## AIM OF THE TASK
Please find the lines in the following records that hold "Parent", and copy them.

## Items from a data source
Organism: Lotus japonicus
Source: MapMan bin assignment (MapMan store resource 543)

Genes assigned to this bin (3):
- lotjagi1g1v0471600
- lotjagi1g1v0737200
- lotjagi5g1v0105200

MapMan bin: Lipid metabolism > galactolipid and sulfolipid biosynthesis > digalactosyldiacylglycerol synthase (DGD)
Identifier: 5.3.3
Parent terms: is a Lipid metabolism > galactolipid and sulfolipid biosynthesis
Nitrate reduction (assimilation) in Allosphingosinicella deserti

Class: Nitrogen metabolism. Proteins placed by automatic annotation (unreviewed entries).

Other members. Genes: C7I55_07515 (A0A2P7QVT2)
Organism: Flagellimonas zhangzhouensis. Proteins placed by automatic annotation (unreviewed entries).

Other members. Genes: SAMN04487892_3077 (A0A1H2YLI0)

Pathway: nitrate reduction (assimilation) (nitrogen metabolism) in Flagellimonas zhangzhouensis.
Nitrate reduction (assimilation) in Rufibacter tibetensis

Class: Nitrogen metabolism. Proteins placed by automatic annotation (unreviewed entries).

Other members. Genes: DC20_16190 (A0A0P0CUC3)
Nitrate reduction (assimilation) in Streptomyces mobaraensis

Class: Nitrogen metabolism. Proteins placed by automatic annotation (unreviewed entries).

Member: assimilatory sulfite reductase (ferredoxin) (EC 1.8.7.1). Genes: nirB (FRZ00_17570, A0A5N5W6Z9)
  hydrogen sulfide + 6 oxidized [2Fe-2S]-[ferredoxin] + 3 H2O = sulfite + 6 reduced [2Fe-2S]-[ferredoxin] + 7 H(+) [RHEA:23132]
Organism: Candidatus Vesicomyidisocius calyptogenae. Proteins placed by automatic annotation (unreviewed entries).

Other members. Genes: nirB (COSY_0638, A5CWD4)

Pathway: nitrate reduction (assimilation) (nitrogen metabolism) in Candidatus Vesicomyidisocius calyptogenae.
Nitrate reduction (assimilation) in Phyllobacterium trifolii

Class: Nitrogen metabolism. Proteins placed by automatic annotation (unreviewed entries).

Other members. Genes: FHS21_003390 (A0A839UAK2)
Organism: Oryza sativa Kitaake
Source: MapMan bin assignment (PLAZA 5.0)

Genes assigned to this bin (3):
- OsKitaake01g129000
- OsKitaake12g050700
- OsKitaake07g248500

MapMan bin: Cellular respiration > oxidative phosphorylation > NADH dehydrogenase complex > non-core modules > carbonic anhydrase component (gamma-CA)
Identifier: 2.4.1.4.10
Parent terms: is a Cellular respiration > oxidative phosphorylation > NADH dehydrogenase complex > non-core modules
---
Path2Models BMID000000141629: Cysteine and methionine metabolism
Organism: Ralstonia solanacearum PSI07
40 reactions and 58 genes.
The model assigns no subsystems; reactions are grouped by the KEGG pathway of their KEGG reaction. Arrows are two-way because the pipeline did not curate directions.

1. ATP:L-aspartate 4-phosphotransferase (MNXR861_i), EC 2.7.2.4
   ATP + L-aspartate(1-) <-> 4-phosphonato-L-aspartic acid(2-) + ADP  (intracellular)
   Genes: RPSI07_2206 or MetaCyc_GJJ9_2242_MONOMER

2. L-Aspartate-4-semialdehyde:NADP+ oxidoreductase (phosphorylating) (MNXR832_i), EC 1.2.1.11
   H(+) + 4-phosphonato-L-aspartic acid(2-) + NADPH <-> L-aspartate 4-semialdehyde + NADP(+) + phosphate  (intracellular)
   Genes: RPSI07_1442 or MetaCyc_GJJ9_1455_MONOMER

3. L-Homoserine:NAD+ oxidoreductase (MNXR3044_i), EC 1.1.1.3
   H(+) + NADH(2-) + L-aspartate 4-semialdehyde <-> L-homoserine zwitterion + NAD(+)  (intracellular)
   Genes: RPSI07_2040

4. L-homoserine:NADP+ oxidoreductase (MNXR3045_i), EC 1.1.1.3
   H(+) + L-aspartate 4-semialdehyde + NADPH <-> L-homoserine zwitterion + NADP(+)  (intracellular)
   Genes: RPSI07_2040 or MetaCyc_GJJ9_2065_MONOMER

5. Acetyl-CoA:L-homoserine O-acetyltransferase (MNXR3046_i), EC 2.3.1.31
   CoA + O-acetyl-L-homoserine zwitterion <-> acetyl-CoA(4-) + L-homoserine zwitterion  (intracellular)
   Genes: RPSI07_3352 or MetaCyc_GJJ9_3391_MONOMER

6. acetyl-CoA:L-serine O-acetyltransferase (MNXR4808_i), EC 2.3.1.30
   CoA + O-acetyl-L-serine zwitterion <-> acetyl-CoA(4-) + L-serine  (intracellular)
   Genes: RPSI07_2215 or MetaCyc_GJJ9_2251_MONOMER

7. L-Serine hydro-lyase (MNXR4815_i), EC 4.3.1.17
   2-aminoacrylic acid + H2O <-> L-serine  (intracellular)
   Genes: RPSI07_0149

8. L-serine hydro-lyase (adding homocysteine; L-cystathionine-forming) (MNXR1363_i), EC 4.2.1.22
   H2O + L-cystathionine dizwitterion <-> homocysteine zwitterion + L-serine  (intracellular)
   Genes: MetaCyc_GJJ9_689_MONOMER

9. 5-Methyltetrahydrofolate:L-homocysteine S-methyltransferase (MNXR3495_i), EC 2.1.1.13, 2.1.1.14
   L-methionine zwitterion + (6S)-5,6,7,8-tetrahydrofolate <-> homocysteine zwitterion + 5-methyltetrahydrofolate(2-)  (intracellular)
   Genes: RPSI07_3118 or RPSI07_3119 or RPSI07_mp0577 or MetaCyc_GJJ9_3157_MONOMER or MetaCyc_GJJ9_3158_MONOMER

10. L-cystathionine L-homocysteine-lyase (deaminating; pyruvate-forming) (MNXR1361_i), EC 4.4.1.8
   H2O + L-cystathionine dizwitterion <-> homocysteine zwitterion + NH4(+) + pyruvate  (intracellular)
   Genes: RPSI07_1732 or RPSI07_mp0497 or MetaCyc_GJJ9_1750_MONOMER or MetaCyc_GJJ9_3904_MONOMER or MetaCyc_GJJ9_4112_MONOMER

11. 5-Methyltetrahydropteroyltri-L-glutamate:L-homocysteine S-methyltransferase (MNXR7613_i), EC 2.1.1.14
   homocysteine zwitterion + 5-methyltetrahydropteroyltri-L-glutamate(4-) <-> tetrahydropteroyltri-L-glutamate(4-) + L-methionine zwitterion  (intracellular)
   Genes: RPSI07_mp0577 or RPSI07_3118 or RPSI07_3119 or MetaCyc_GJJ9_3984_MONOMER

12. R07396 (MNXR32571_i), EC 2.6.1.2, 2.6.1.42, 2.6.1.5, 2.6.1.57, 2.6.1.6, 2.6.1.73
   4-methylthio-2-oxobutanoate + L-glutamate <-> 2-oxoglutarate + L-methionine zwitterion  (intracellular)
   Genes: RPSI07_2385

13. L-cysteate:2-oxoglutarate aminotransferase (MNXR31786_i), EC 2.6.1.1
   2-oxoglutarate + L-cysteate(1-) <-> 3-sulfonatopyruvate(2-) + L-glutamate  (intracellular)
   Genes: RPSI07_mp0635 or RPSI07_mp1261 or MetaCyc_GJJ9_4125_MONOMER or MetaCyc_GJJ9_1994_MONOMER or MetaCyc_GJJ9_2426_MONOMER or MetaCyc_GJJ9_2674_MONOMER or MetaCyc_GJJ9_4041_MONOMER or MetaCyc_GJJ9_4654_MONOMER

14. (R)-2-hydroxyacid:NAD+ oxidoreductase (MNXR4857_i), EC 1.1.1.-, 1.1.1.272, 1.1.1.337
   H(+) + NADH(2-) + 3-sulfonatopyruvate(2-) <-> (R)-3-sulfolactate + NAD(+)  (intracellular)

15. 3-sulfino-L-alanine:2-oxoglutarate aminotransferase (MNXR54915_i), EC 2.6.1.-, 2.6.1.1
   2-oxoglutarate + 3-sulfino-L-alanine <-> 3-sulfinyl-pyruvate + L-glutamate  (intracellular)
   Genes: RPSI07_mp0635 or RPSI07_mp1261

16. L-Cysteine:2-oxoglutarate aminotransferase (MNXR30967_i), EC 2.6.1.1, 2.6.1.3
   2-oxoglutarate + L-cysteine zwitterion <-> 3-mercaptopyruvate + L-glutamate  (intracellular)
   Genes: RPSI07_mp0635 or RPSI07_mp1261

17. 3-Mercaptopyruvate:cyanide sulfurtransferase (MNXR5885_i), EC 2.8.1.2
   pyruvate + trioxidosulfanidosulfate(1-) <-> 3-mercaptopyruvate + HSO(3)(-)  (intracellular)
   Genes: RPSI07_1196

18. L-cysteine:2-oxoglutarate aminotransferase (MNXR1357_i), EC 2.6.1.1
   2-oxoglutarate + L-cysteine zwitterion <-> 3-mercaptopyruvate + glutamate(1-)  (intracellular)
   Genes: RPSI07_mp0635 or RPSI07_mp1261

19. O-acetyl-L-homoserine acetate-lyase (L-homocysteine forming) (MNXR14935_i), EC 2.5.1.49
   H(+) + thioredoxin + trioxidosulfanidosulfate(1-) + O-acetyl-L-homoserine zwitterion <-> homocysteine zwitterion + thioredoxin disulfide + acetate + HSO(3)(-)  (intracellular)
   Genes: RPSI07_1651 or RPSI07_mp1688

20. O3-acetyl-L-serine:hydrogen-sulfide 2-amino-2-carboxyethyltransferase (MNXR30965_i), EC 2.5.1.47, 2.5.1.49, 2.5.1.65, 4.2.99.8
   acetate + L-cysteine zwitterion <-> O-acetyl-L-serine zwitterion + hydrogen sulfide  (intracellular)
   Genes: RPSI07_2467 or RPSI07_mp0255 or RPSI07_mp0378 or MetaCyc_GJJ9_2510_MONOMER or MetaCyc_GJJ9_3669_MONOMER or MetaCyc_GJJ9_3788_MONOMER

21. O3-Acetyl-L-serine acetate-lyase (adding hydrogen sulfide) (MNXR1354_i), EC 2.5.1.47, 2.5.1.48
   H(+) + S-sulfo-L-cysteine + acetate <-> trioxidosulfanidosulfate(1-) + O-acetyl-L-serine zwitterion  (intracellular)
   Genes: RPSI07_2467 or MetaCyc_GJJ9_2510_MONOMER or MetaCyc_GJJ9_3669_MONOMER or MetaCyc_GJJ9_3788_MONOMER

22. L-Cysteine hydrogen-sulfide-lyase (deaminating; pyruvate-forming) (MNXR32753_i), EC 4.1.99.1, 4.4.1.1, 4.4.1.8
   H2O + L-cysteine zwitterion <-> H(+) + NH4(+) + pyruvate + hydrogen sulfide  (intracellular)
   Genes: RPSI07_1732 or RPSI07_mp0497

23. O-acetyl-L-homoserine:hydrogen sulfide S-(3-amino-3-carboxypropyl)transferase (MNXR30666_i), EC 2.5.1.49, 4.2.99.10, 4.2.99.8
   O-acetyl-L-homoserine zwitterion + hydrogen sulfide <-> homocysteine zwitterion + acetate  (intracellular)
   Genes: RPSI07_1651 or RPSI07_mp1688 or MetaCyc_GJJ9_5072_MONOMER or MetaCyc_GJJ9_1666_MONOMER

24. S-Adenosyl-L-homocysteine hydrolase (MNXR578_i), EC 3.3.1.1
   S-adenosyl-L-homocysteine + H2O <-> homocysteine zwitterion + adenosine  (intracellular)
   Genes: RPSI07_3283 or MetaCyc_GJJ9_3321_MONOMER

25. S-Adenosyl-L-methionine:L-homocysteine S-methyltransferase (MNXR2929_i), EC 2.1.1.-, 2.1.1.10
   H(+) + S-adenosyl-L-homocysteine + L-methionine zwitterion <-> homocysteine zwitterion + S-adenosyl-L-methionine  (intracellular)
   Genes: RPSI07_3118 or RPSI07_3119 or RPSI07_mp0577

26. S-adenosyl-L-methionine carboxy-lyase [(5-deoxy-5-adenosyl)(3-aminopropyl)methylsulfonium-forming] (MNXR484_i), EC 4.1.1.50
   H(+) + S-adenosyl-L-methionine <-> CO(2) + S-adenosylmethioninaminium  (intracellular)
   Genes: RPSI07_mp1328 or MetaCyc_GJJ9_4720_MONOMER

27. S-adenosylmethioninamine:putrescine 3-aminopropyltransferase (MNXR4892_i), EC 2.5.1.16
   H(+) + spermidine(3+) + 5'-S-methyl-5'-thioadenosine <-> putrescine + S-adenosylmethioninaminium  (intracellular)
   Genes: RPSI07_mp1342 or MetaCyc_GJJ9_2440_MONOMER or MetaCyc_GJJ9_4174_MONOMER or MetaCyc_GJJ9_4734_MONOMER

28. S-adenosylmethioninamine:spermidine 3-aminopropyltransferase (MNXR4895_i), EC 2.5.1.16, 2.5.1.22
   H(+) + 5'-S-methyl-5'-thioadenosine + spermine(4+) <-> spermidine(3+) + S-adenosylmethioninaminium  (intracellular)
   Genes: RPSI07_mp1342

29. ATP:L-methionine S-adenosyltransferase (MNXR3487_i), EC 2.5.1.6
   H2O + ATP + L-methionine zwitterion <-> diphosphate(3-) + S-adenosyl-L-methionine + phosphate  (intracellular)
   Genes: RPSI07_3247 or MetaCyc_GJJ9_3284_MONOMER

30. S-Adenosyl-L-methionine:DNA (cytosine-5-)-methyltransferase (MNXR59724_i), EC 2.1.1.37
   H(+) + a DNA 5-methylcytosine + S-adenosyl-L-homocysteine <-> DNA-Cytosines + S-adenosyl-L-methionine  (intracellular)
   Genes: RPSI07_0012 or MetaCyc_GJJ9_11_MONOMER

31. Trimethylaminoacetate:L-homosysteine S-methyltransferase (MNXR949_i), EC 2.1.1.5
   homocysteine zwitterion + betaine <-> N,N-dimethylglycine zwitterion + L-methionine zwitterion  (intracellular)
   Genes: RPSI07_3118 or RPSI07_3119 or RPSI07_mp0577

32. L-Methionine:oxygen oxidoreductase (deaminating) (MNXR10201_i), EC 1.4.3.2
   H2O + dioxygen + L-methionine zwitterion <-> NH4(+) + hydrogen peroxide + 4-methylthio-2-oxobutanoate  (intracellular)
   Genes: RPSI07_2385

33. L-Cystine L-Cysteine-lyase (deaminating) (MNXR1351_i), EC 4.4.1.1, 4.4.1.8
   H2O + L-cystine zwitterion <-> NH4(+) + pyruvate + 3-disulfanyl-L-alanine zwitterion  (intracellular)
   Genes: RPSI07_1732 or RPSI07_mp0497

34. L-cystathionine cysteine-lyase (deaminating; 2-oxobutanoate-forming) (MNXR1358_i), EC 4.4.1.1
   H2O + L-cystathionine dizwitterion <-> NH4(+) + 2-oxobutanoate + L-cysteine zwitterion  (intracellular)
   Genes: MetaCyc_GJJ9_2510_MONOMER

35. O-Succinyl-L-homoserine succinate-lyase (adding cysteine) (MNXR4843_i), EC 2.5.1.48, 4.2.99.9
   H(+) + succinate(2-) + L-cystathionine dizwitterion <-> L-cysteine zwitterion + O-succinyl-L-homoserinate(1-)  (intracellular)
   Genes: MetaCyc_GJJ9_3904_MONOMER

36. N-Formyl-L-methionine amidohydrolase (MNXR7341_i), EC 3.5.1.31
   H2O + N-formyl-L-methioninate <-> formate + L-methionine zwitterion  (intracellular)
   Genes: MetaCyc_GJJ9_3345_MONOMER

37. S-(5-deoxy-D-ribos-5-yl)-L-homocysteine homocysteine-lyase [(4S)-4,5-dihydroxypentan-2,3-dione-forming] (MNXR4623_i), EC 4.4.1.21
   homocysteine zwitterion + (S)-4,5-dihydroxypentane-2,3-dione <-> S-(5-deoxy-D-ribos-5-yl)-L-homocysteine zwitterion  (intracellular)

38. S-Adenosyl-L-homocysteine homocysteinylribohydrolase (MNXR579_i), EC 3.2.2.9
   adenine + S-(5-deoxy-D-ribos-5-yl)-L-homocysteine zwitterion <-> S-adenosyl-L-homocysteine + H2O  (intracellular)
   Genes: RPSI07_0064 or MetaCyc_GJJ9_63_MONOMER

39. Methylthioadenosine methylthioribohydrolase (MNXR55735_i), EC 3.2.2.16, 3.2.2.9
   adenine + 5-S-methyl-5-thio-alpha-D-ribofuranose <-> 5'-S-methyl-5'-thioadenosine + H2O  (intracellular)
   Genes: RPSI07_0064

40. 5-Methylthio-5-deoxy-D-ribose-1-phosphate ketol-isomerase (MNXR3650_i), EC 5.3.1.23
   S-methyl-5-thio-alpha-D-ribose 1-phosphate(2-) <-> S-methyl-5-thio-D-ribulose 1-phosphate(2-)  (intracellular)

## RESPONSE FOR THIS EXERCISE
Parent terms: is a Lipid metabolism > galactolipid and sulfolipid biosynthesis
Parent terms: is a Cellular respiration > oxidative phosphorylation > NADH dehydrogenase complex > non-core modules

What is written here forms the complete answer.